LitFest, now in its fifth year, builds literary community among students, faculty, staff and the public, and gives members of Amherst’s very diverse student body opportunities to engage directly with renowned authors whose perspectives and texts can inform and inspire their own. These role models and connections are an outgrowth of a literary publishing internship with the College’s own award-winning literary magazine, The Common, which celebrates its 10th publishing year in 2020. The internship provides hands-on publishing experience for Amherst students year-round. 

Details about the main LitFest 2020 events are below, and the full festival schedule is available online at amherst.edu/go/litfest.

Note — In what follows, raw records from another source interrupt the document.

One subsystem of bin93.mdl (vicru93/Community-scale-metabolic-modelling-in-AD), a genome-scale metabolic model of an organism or community that the file does not name: 14 reactions and 18 genes.
The model file names no subsystems; reactions are grouped by the subsystem or pathway that their identifiers have in BiGG, VMH, KEGG or MetaCyc.

- H2O + Nicotinamide ribonucleotide => Phosphate + N-Ribosylnicotinamide in the cytosol. Nicotinamide ribonucleotide phosphohydrolase (EC 3.1.3.5), encoded by bin93.fa_assembly.RAST.CDS.818 and bin93.fa_assembly.RAST.CDS.818_mRNA. Rhea 30818, 30816; KEGG R02323; MetaNetX MNXR101970.
- Phosphate + N-Ribosylnicotinamide <=> H+ + Nicotinamide + Ribose 1-phosphate in the cytosol. N-Ribosylnicotinamide:orthophosphate ribosyltransferase (EC 2.4.2.1), encoded by bin93.fa_assembly.RAST.CDS.1504_mRNA and bin93.fa_assembly.RAST.CDS.1893 and bin93.fa_assembly.RAST.CDS.1504 and bin93.fa_assembly.RAST.CDS.1893_mRNA. KEGG R02294; MetaNetX MNXR103048.
- Phosphate + Nicotinate D-ribonucleoside <=> H+ + Niacin + Ribose 1-phosphate in the cytosol. Nicotinate D-ribonucleoside:orthophosphate ribosyltransferase (EC 2.4.2.1), encoded by bin93.fa_assembly.RAST.CDS.1504_mRNA and bin93.fa_assembly.RAST.CDS.1893 and bin93.fa_assembly.RAST.CDS.1504 and bin93.fa_assembly.RAST.CDS.1893_mRNA. KEGG R02295; MetaNetX MNXR102011.
- PRPP + Niacin => PPi + Nicotinate ribonucleotide in the cytosol. Nicotinate D-ribonucleotide:diphosphate phosphoribosyltransferase (EC 2.4.2.11), no gene assigned. Rhea 36166, 13396; KEGG R01724; MetaNetX MNXR101909, MNXR101910.
- H2O + Nicotinate ribonucleotide => Phosphate + Nicotinate D-ribonucleoside in the cytosol. Nicotinate D-ribonucleotide phosphohydrolase (EC 3.1.3.5), encoded by bin93.fa_assembly.RAST.CDS.818 and bin93.fa_assembly.RAST.CDS.818_mRNA. Rhea 30938; KEGG R03346; MetaNetX MNXR102027.
- H2O + Nicotinamide ribonucleotide <=> NH3 + Nicotinate ribonucleotide in the cytosol. Nicotinamide-D-ribonucleotide amidohydrolase (EC 3.5.1.42), encoded by bin93.fa_assembly.RAST.CDS.917. Rhea 12401, 12403; KEGG R02322; MetaNetX MNXR101969.
- ATP + Nicotinate ribonucleotide <=> PPi + Deamido-NAD in the cytosol. ATP:nicotinamide-nucleotide adenylyltransferase (EC 2.7.7.1, 2.7.7.18), encoded by bin93.fa_assembly.RAST.CDS.1525 and bin93.fa_assembly.RAST.CDS.1525_mRNA. Rhea 22861, 22863; KEGG R03005; MetaNetX MNXR101978.
- H2O + ATP + L-Glutamine + Deamido-NAD => NAD + PPi + AMP + L-Glutamate + 2 H+ in the cytosol. Deamido-NAD+:L-glutamine amido-ligase (AMP-forming) (EC 6.3.5.1), encoded by bin93.fa_assembly.RAST.CDS.25. Rhea 24385, 24387; KEGG R00257; MetaNetX MNXR97678.
- ATP + NH3 + Deamido-NAD => NAD + PPi + AMP + 2 H+ in the cytosol. deamido-NAD+:ammonia ligase (AMP-forming) (EC 6.3.5.1, 6.3.1.5), encoded by bin93.fa_assembly.RAST.CDS.25. Rhea 21191, 21189; KEGG R00189; MetaNetX MNXR101897.
- ATP + Nicotinamide ribonucleotide => NAD + PPi in the cytosol. ATP:nicotinamide-nucleotide adenylyltransferase (EC 2.7.7.1, 2.7.7.18), encoded by bin93.fa_assembly.RAST.CDS.1525 and bin93.fa_assembly.RAST.CDS.1525_mRNA. Rhea 21361, 21363; KEGG R00137; MetaNetX MNXR95841.
- ATP + NAD <=> NADP + ADP + H+ in the cytosol. ATP:NAD+ 2'-phosphotransferase (EC 2.7.1.23), encoded by bin93.fa_assembly.RAST.CDS.22_mRNA and bin93.fa_assembly.RAST.CDS.22. Rhea 18630, 18632; KEGG R00104; MetaNetX MNXR101882.
- O2 + L-Aspartate => H2O2 + H+ + Iminoaspartate in the cytosol. L-aspartate:oxygen oxidoreductase (EC 1.4.3.16), encoded by bin93.fa_assembly.RAST.CDS.641 and bin93.fa_assembly.RAST.CDS.641_mRNA. Rhea 25879, 25877; KEGG R00481; MetaNetX MNXR96094.
- Glycerone-phosphate + Iminoaspartate => 2 H2O + Phosphate + Quinolinate in the cytosol. glycerone phosphate:iminosuccinate alkyltransferase (cyclizing) (EC 2.5.1.72), encoded by bin93.fa_assembly.RAST.CDS.1625_mRNA and bin93.fa_assembly.RAST.CDS.1625. Rhea 25889, 25891; KEGG R04292; MetaNetX MNXR103400.
- H+ + PRPP + Quinolinate => CO2 + PPi + Nicotinate ribonucleotide in the cytosol. Nicotinate-nucleotide:pyrophosphate phosphoribosyltransferase (carboxylating) (EC 2.4.2.19), encoded by bin93.fa_assembly.RAST.CDS.1759_mRNA and bin93.fa_assembly.RAST.CDS.1759. Rhea 12736, 12735; KEGG R03348; MetaNetX MNXR101980.

Genes: bin93.fa_assembly.RAST.CDS.1625_mRNA, bin93.fa_assembly.RAST.CDS.1625, bin93.fa_assembly.RAST.CDS.818, bin93.fa_assembly.RAST.CDS.818_mRNA, bin93.fa_assembly.RAST.CDS.25, bin93.fa_assembly.RAST.CDS.917, bin93.fa_assembly.RAST.CDS.1759_mRNA, bin93.fa_assembly.RAST.CDS.1759, bin93.fa_assembly.RAST.CDS.1525, bin93.fa_assembly.RAST.CDS.1525_mRNA, bin93.fa_assembly.RAST.CDS.1504_mRNA, bin93.fa_assembly.RAST.CDS.1893, bin93.fa_assembly.RAST.CDS.1504, bin93.fa_assembly.RAST.CDS.1893_mRNA, bin93.fa_assembly.RAST.CDS.22_mRNA, bin93.fa_assembly.RAST.CDS.22, bin93.fa_assembly.RAST.CDS.641, bin93.fa_assembly.RAST.CDS.641_mRNA

Subsystem: Nicotinate and nicotinamide metabolism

NBF Presents A Conversation with 2019 Fiction Winner Susan Choi and Finalist Laila Lalami

Friday, Feb. 28, 7:30–9 p.m.
As part of the NBF Presents (formerly the National Book Awards on Campus) program—a partnership between the National Book Foundation, Amherst College and The Common—the festival will host readings and a conversation with Choi, who won the NBA in fiction this year for her novel Trust Exercise, and Lalami, who was a finalist in the same category for The Other Americans. The event will be followed by an audience Q&A and book signing with both authors. 

Headline Event: An Afternoon with Jesmyn Ward

Saturday, Feb. 29, 4–5:30 p.m.
Ward, two-time winner of the NBA for Fiction—in 2011 for Salvage the Bones and in 2017 for Sing, Unburied, Sing—will give a reading, followed by a conversation hosted by Amherst College alumna and The Common editor-in-chief Jennifer Acker ’00. The event will be followed by an audience Q&A and book signing with Ward.

Writing the White House: An Insider’s Account

Sunday, March 1, 2020, 1–2:30 p.m.

Obama aide Ben Rhodes, author of the best-selling memoir The World As It Is, and his Random House editor Andy Ward ’94, will participate in a conversation with The Atlantic’s Cullen Murphy ’74, part of an ongoing series of editor-author conversations in memory of Richard Todd ’62, renowned editor, writer and founding member of The Common’s editorial board. The event will be followed by an audience Q&A and book signing.

Additional LitFest 2020 events include conversations with local poet Karen Skolfield, whose new collection Battle Dress investigates the life of a female U.S. soldier; a Spoken-Word Slam for Amherst College students; and free public tours of the Emily Dickinson Museum, adjacent to the Amherst campus. The festival is organized by the Center for Humanistic Inquiry at Amherst College, The Common and the Emily Dickinson Museum.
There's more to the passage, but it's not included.